>>>

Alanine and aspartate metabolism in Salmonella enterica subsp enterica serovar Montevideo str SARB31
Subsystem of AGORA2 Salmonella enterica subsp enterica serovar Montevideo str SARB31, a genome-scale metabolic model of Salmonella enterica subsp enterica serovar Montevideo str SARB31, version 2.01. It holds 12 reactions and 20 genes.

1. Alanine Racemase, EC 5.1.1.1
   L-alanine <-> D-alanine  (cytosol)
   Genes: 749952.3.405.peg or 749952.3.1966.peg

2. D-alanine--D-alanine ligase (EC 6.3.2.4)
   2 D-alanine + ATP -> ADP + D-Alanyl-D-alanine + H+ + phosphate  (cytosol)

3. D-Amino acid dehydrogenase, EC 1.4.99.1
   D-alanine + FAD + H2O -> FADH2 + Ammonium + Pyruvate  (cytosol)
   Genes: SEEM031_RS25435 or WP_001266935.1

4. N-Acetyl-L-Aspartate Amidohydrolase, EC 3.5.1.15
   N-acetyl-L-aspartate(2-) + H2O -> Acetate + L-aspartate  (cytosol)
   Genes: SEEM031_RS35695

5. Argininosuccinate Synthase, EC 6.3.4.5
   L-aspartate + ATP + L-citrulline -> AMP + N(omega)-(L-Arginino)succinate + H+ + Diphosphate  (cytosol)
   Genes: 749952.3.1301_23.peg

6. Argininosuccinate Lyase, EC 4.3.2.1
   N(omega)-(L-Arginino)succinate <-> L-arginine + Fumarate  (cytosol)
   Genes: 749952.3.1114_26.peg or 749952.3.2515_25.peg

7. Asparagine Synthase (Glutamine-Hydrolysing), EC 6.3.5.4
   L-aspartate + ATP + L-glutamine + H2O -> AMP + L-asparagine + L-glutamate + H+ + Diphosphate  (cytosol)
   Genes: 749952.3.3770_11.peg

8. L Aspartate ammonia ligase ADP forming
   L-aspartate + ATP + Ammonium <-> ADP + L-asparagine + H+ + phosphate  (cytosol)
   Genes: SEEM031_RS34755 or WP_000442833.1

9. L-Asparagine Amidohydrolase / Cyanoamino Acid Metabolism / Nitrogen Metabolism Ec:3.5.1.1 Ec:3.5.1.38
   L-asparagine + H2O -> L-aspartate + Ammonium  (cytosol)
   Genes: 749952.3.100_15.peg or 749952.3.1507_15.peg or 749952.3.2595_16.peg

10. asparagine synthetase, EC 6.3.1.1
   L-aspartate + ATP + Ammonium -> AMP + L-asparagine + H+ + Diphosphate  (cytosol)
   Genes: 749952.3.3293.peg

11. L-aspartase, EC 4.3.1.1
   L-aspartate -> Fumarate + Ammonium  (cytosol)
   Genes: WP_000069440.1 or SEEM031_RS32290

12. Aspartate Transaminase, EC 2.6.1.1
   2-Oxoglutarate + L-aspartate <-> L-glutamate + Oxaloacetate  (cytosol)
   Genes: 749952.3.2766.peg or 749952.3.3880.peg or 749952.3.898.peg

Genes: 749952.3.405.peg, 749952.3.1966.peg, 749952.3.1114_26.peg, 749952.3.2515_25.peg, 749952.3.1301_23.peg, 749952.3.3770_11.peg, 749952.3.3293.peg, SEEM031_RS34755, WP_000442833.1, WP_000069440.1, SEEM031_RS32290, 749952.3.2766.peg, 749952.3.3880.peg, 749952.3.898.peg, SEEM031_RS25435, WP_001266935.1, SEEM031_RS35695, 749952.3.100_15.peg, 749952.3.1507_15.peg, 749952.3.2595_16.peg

<<<
>>>

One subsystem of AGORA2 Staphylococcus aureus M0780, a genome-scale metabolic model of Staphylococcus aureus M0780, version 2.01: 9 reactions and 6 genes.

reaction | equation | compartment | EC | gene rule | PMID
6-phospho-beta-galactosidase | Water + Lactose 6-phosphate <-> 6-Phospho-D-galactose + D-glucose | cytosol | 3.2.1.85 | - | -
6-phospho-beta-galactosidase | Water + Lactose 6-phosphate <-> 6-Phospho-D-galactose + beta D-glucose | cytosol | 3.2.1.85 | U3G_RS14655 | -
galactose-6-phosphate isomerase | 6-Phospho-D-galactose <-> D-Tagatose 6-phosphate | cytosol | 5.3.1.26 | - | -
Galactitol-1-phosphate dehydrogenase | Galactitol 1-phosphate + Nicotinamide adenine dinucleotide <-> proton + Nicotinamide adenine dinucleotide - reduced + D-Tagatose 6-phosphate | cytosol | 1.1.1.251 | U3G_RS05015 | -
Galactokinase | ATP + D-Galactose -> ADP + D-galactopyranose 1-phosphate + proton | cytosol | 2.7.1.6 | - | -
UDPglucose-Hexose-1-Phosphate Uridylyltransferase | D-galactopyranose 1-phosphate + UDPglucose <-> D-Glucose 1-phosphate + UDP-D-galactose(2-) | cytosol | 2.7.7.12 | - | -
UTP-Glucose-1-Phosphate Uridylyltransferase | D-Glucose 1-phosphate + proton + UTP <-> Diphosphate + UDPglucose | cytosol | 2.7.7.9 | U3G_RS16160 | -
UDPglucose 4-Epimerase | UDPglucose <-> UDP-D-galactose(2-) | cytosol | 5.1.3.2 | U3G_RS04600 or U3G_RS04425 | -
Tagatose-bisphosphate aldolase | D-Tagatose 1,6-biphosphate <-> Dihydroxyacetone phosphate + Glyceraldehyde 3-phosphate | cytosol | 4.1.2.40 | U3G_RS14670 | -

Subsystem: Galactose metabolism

<<<

* **WORK INSTRUCTION**
Among the entries above, locate the lines containing "1. Alanine Racemase, EC 5.1.1.1" and "N(omega)-(L-Arginino)succinate <-> L-arginine", and transcribe exactly those two lines and all lines between.

* **FINISHED EXERCISE**
1. Alanine Racemase, EC 5.1.1.1
   L-alanine <-> D-alanine  (cytosol)
   Genes: 749952.3.405.peg or 749952.3.1966.peg

2. D-alanine--D-alanine ligase (EC 6.3.2.4)
   2 D-alanine + ATP -> ADP + D-Alanyl-D-alanine + H+ + phosphate  (cytosol)

3. D-Amino acid dehydrogenase, EC 1.4.99.1
   D-alanine + FAD + H2O -> FADH2 + Ammonium + Pyruvate  (cytosol)
   Genes: SEEM031_RS25435 or WP_001266935.1

4. N-Acetyl-L-Aspartate Amidohydrolase, EC 3.5.1.15
   N-acetyl-L-aspartate(2-) + H2O -> Acetate + L-aspartate  (cytosol)
   Genes: SEEM031_RS35695

5. Argininosuccinate Synthase, EC 6.3.4.5
   L-aspartate + ATP + L-citrulline -> AMP + N(omega)-(L-Arginino)succinate + H+ + Diphosphate  (cytosol)
   Genes: 749952.3.1301_23.peg

6. Argininosuccinate Lyase, EC 4.3.2.1
   N(omega)-(L-Arginino)succinate <-> L-arginine + Fumarate  (cytosol)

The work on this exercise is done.